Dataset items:

────────

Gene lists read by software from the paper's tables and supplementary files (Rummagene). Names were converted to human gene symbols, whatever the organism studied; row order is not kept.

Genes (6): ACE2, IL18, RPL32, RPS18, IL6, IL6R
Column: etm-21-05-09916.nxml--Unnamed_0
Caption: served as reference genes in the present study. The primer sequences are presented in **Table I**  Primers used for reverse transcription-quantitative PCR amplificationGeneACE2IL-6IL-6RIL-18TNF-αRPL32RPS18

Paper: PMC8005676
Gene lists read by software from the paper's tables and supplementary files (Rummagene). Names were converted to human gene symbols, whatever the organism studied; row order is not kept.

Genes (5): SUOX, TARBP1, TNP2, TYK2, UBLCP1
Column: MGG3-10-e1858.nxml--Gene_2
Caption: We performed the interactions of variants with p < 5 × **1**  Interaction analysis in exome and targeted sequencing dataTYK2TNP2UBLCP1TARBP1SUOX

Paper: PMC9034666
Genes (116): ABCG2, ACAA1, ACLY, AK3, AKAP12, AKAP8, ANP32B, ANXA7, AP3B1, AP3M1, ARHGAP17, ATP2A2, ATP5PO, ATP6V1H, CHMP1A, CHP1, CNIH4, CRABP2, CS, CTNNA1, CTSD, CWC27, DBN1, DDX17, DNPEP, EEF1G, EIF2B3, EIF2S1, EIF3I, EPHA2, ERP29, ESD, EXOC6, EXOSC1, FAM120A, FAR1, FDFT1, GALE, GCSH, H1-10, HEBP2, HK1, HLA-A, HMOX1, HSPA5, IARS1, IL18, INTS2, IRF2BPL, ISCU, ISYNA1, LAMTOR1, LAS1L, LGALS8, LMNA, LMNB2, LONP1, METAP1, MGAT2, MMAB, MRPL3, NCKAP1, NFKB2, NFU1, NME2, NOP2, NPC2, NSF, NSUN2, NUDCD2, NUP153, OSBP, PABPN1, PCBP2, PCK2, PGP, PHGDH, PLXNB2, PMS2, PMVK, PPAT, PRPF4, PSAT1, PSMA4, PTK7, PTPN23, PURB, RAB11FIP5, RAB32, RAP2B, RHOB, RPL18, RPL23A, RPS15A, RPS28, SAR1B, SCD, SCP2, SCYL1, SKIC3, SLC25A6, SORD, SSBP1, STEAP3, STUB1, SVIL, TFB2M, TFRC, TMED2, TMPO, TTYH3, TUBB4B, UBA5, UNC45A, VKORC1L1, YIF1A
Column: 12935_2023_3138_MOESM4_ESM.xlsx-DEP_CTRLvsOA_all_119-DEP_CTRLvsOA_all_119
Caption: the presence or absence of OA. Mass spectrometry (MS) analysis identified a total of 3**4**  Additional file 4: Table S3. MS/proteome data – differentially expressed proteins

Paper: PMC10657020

────────

What you need to do: Using the data above, print every record exactly as shown.

Result:
Gene lists read by software from the paper's tables and supplementary files (Rummagene). Names were converted to human gene symbols, whatever the organism studied; row order is not kept.

Genes (6): ACE2, IL18, RPL32, RPS18, IL6, IL6R
Column: etm-21-05-09916.nxml--Unnamed_0
Caption: served as reference genes in the present study. The primer sequences are presented in **Table I**  Primers used for reverse transcription-quantitative PCR amplificationGeneACE2IL-6IL-6RIL-18TNF-αRPL32RPS18

Paper: PMC8005676
Gene lists read by software from the paper's tables and supplementary files (Rummagene). Names were converted to human gene symbols, whatever the organism studied; row order is not kept.

Genes (5): SUOX, TARBP1, TNP2, TYK2, UBLCP1
Column: MGG3-10-e1858.nxml--Gene_2
Caption: We performed the interactions of variants with p < 5 × **1**  Interaction analysis in exome and targeted sequencing dataTYK2TNP2UBLCP1TARBP1SUOX

Paper: PMC9034666
Genes (116): ABCG2, ACAA1, ACLY, AK3, AKAP12, AKAP8, ANP32B, ANXA7, AP3B1, AP3M1, ARHGAP17, ATP2A2, ATP5PO, ATP6V1H, CHMP1A, CHP1, CNIH4, CRABP2, CS, CTNNA1, CTSD, CWC27, DBN1, DDX17, DNPEP, EEF1G, EIF2B3, EIF2S1, EIF3I, EPHA2, ERP29, ESD, EXOC6, EXOSC1, FAM120A, FAR1, FDFT1, GALE, GCSH, H1-10, HEBP2, HK1, HLA-A, HMOX1, HSPA5, IARS1, IL18, INTS2, IRF2BPL, ISCU, ISYNA1, LAMTOR1, LAS1L, LGALS8, LMNA, LMNB2, LONP1, METAP1, MGAT2, MMAB, MRPL3, NCKAP1, NFKB2, NFU1, NME2, NOP2, NPC2, NSF, NSUN2, NUDCD2, NUP153, OSBP, PABPN1, PCBP2, PCK2, PGP, PHGDH, PLXNB2, PMS2, PMVK, PPAT, PRPF4, PSAT1, PSMA4, PTK7, PTPN23, PURB, RAB11FIP5, RAB32, RAP2B, RHOB, RPL18, RPL23A, RPS15A, RPS28, SAR1B, SCD, SCP2, SCYL1, SKIC3, SLC25A6, SORD, SSBP1, STEAP3, STUB1, SVIL, TFB2M, TFRC, TMED2, TMPO, TTYH3, TUBB4B, UBA5, UNC45A, VKORC1L1, YIF1A
Column: 12935_2023_3138_MOESM4_ESM.xlsx-DEP_CTRLvsOA_all_119-DEP_CTRLvsOA_all_119
Caption: the presence or absence of OA. Mass spectrometry (MS) analysis identified a total of 3**4**  Additional file 4: Table S3. MS/proteome data – differentially expressed proteins

Paper: PMC10657020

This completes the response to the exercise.